SWISH MARKETING, INC., ET AL., PLAINTIFFS,
v.
FEDERAL TRADE COMMISSION, DEFENDANT.



The opinion of the court was delivered by: John D. Bates United States District Judge

MEMORANDUM OPINION

Swish Marketing, Inc. is an internet marketing firm that operates websites which advertise financial services. The Federal Trade Commission ("FTC") deemed Swish's websites misleading under Section 5(a) of the Federal Trade Commission Act ("FTCA"), and threatened to sue unless Swish agreed to injunctive and monetary relief. After settlement discussions broke down, Swish, along with two of its officers and directors, brought this action for a declaratory judgment against the FTC. It asks the Court to resolve whether and to what extent the FTC may seek monetary relief for the alleged violations of the FTCA. The FTC has moved to dismiss the complaint, urging the Court to decline jurisdiction over Swish's claim. For the reasons set forth below, the Court grants the FTC's motion.

BACKGROUND

Swish operates websites marketing short-term, or "payday," loans. In August 2006, Swish agreed to place on its websites advertisements by Virtualworks, LLC. Compl. ¶ 7. Swish also agreed to "transfer to Virtualworks the names and banking information of consumers that expressed interest in purchasing a privacy suite/package that included anonymous web surfing software combined with an anonymous virtual debit card... offered for sale by Virtualworks." Id. Virtualworks paid Swish an average of $14 for each transfer of information, or "lead," it accepted. Id.; see also id. ¶ 13. Virtualworks used this financial information to charge consumers for a prepaid debit card. Def.'s Mot. to Dismiss [Docket Entry 11] ("Def.'s Mot.") at 8.

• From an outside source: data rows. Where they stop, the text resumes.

A KEGG organism pathway
Organism: Salvia hispanica (chia) (Eukaryotes > Plants > Eudicots > Mint family)

[Reactions]
* Pelargonidin => Pelargonidin 3-O-glucoside. Pelargonidin + UDP-glucose <=> Pelargonidin 3-O-glucoside + UDP (R06534, EC 2.4.1.115). Catalysed by anthocyanidin 3-O-glucosyltransferase: 125204438, 125205011, 125211328, 125203761.
* Pelargonidin 3-O-glucoside => Pelargonidin 3-O-(6-caffeoyl-beta-D-glucoside). Pelargonidin 3-O-glucoside + Caffeoyl-CoA <=> Pelargonidin 3-O-(6-caffeoyl-beta-D-glucoside) + CoA (R07873, EC 2.3.1.215). Catalysed by anthocyanidin 3-O-glucoside 6''-O-acyltransferase: 125195271, 125209448.
* Pelargonidin 3-O-(6-caffeoyl-beta-D-glucoside) 5-O-beta-D-glucoside => 4'''-Demalonylsalvianin. Pelargonidin 3-O-(6-caffeoyl-beta-D-glucoside) 5-O-beta-D-glucoside + Malonyl-CoA <=> 4'''-Demalonylsalvianin + CoA (R06799, EC 2.3.1.172). Catalysed by anthocyanin 5-O-glucoside-6'''-O-malonyltransferase: 125193377.
* 4'''-Demalonylsalvianin => Salvianin. 4'''-Demalonylsalvianin + Malonyl-CoA <=> Salvianin + CoA (R06800, EC 2.3.1.214). Catalysed by anthocyanin 5-O-glucoside-4'''-O-malonyltransferase: 125208670, 125203195.
* Pelargonin => Pelargonidin 3-O-(6-caffeoyl-beta-D-glucoside) 5-O-beta-D-glucoside. Pelargonin + Caffeoyl-CoA <=> Pelargonidin 3-O-(6-caffeoyl-beta-D-glucoside) 5-O-beta-D-glucoside + CoA (R07876, EC 2.3.1.215). Catalysed by anthocyanidin 3-O-glucoside 6''-O-acyltransferase: 125195271, 125209448.
* Pelargonidin 3-O-glucoside => Pelargonidin 3-(6-p-coumaroyl)glucoside. Pelargonidin 3-O-glucoside + p-Coumaroyl-CoA <=> Pelargonidin 3-(6-p-coumaroyl)glucoside + CoA (R07927, EC 2.3.1.215). Catalysed by anthocyanidin 3-O-glucoside 6''-O-acyltransferase: 125195271, 125209448.
* Cyanidin => Cyanidin 3-O-glucoside. Cyanidin + UDP-glucose <=> Cyanidin 3-O-glucoside + UDP (R06535, EC 2.4.1.115). Catalysed by anthocyanidin 3-O-glucosyltransferase: 125204438, 125205011, 125211328, 125203761.
* Cyanidin 3-O-glucoside => Cyanidin 3-O-(6-O-p-coumaroyl)glucoside. Cyanidin 3-O-glucoside + p-Coumaroyl-CoA <=> Cyanidin 3-O-(6-O-p-coumaroyl)glucoside + CoA (R06544, EC 2.3.1.215). Catalysed by anthocyanidin 3-O-glucoside 6''-O-acyltransferase: 125195271, 125209448.
* Cyanidin 3-O-(6-O-p-coumaroyl)glucoside-5-O-glucoside => Malonylshisonin. Cyanidin 3-O-(6-O-p-coumaroyl)glucoside-5-O-glucoside + Malonyl-CoA <=> Malonylshisonin + CoA (R07910, EC 2.3.1.172). Catalysed by anthocyanin 5-O-glucoside-6'''-O-malonyltransferase: 125193377.
* Cyanidin 3,5-O-diglucoside => Cyanidin 3-O-(6-O-p-coumaroyl)glucoside-5-O-glucoside. Cyanidin 3,5-O-diglucoside + p-Coumaroyl-CoA <=> Cyanidin 3-O-(6-O-p-coumaroyl)glucoside-5-O-glucoside + CoA (R06545, EC 2.3.1.215). Catalysed by anthocyanidin 3-O-glucoside 6''-O-acyltransferase: 125195271, 125209448.
* Cyanidin 3-O-glucoside => Cyanidin 3-(6-p-caffeoyl)glucoside. Cyanidin 3-O-glucoside + Caffeoyl-CoA <=> Cyanidin 3-(6-p-caffeoyl)glucoside + CoA (R07928, EC 2.3.1.215). Catalysed by anthocyanidin 3-O-glucoside 6''-O-acyltransferase: 125195271, 125209448.
* Delphinidin => Delphinidin 3-O-glucoside. Delphinidin + UDP-glucose <=> Delphinidin 3-O-glucoside + UDP (R06536, EC 2.4.1.115). Catalysed by anthocyanidin 3-O-glucosyltransferase: 125204438, 125205011, 125211328, 125203761.
* Delphinidin 3-O-glucoside => Delphinidin 3-O-(6-caffeoyl-beta-D-glucoside). Delphinidin 3-O-glucoside + Caffeoyl-CoA <=> Delphinidin 3-O-(6-caffeoyl-beta-D-glucoside) + CoA (R07926, EC 2.3.1.215). Catalysed by anthocyanidin 3-O-glucoside 6''-O-acyltransferase: 125195271, 125209448.
* Delphinidin 3-O-glucoside => Delphinidin 3-(6-p-coumaroyl)glucoside. Delphinidin 3-O-glucoside + p-Coumaroyl-CoA <=> Delphinidin 3-(6-p-coumaroyl)glucoside + CoA (R07929, EC 2.3.1.215). Catalysed by anthocyanidin 3-O-glucoside 6''-O-acyltransferase: 125195271, 125209448.

Name of this pathway: Anthocyanin biosynthesis - Salvia hispanica (chia)
KEGG pathway shis00942
Class: Metabolism > Biosynthesis of other secondary metabolites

Between about September 2006 and August 2007, Virtualworks accepted 290,547 leads from Swish, and based on these leads charged consumers approximately $15.3 million. Compl. ¶ 12. Virtualworks instructed Swish in August 2007 to stop transferring leads for certain products, and it terminated its agreement with Swish the following month. Id. ¶ 11.

In April 2008, the FTC told Swish that it was conducting an investigation "[t]o determine whether unnamed accessors of consumers' bank accounts are or may be engaged in violation of Section 5 of the Federal Trade Commission Act... by accessing consumers' bank accounts without consumers' authorization, by accessing consumers' bank accounts for an amount different than the amount authorized by consumers, or by otherwise obtaining access to consumers' bank accounts through unfair or deceptive acts or practices." Id. ¶ 14. About a year later, in March 2009, the FTC's Bureau of Consumer Protection concluded that "there is reason to believe" that Swish's marketing and sale of prepaid debit cards for Virtualworks violated the FTCA. Id. ¶ 16. The FTC offered to settle the dispute, however, and proposed a stipulated order that would require Swish to accept a judgment against it for $5,450,367,*fn1 as well as an injunction governing Swish's future behavior. Id. The FTC also sent Swish a proposed complaint, which was captioned to be filed in the Federal District Court for the Northern District of California. Def.'s Mot., Exhibit 1.

Swish responded that it would be willing to settle the matter, without admitting liability, for approximately $1.18 million.*fn2 Compl. ¶ 18. Swish told the FTC that it believed this was the maximum figure for which it could be held responsible under the FTCA. Id. ¶ 19. The FTC declined Swish's counteroffer, and responded that it believed Swish was liable for the full amount of consumer harm not yet reimbursed -- $5.4 million. Id. ¶ 20. The FTC further informed Swish that the agency would file its proposed complaint unless the matter was settled by May 30, 2009. Id. ¶ 21.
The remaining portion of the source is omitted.